*** Block opens ***
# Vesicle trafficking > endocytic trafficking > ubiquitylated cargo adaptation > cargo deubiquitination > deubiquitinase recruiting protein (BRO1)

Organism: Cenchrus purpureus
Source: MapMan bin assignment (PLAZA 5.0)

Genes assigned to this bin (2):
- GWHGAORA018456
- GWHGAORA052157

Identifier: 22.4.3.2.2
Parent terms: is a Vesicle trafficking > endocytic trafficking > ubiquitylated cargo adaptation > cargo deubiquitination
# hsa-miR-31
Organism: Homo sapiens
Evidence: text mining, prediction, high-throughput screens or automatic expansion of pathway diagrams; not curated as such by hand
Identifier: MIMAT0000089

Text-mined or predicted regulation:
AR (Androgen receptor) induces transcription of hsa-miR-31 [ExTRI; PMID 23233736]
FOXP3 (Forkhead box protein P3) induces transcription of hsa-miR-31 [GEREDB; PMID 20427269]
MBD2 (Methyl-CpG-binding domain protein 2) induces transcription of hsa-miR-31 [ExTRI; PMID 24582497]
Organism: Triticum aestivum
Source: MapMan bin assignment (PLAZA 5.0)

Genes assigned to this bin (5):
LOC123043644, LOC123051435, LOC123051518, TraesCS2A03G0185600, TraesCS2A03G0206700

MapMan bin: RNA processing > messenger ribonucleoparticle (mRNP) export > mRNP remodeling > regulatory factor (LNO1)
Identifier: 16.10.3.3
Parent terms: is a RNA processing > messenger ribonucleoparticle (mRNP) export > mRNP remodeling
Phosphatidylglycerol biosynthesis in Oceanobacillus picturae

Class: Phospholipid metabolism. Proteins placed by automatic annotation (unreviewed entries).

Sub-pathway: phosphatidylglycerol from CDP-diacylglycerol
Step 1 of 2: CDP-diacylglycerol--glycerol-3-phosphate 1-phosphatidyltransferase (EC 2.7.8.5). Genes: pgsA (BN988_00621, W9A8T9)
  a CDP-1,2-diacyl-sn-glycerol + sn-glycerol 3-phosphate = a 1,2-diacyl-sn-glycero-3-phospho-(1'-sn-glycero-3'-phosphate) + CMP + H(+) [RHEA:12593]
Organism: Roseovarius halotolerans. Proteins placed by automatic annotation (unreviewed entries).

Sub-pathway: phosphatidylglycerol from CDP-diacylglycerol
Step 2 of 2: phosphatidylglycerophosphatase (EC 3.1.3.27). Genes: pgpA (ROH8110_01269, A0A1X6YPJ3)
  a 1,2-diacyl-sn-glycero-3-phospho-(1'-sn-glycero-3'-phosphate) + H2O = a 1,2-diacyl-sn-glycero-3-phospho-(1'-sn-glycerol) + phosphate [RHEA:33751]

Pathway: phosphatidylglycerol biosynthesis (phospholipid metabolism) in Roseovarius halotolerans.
*** Block closes ***
Could you give the records above again, exactly and in full?

# Vesicle trafficking > endocytic trafficking > ubiquitylated cargo adaptation > cargo deubiquitination > deubiquitinase recruiting protein (BRO1)

Organism: Cenchrus purpureus
Source: MapMan bin assignment (PLAZA 5.0)

Genes assigned to this bin (2):
- GWHGAORA018456
- GWHGAORA052157

Identifier: 22.4.3.2.2
Parent terms: is a Vesicle trafficking > endocytic trafficking > ubiquitylated cargo adaptation > cargo deubiquitination
# hsa-miR-31
Organism: Homo sapiens
Evidence: text mining, prediction, high-throughput screens or automatic expansion of pathway diagrams; not curated as such by hand
Identifier: MIMAT0000089

Text-mined or predicted regulation:
AR (Androgen receptor) induces transcription of hsa-miR-31 [ExTRI; PMID 23233736]
FOXP3 (Forkhead box protein P3) induces transcription of hsa-miR-31 [GEREDB; PMID 20427269]
MBD2 (Methyl-CpG-binding domain protein 2) induces transcription of hsa-miR-31 [ExTRI; PMID 24582497]
Organism: Triticum aestivum
Source: MapMan bin assignment (PLAZA 5.0)

Genes assigned to this bin (5):
LOC123043644, LOC123051435, LOC123051518, TraesCS2A03G0185600, TraesCS2A03G0206700

MapMan bin: RNA processing > messenger ribonucleoparticle (mRNP) export > mRNP remodeling > regulatory factor (LNO1)
Identifier: 16.10.3.3
Parent terms: is a RNA processing > messenger ribonucleoparticle (mRNP) export > mRNP remodeling
Phosphatidylglycerol biosynthesis in Oceanobacillus picturae

Class: Phospholipid metabolism. Proteins placed by automatic annotation (unreviewed entries).

Sub-pathway: phosphatidylglycerol from CDP-diacylglycerol
Step 1 of 2: CDP-diacylglycerol--glycerol-3-phosphate 1-phosphatidyltransferase (EC 2.7.8.5). Genes: pgsA (BN988_00621, W9A8T9)
  a CDP-1,2-diacyl-sn-glycerol + sn-glycerol 3-phosphate = a 1,2-diacyl-sn-glycero-3-phospho-(1'-sn-glycero-3'-phosphate) + CMP + H(+) [RHEA:12593]
Organism: Roseovarius halotolerans. Proteins placed by automatic annotation (unreviewed entries).

Sub-pathway: phosphatidylglycerol from CDP-diacylglycerol
Step 2 of 2: phosphatidylglycerophosphatase (EC 3.1.3.27). Genes: pgpA (ROH8110_01269, A0A1X6YPJ3)
  a 1,2-diacyl-sn-glycero-3-phospho-(1'-sn-glycero-3'-phosphate) + H2O = a 1,2-diacyl-sn-glycero-3-phospho-(1'-sn-glycerol) + phosphate [RHEA:33751]

Pathway: phosphatidylglycerol biosynthesis (phospholipid metabolism) in Roseovarius halotolerans.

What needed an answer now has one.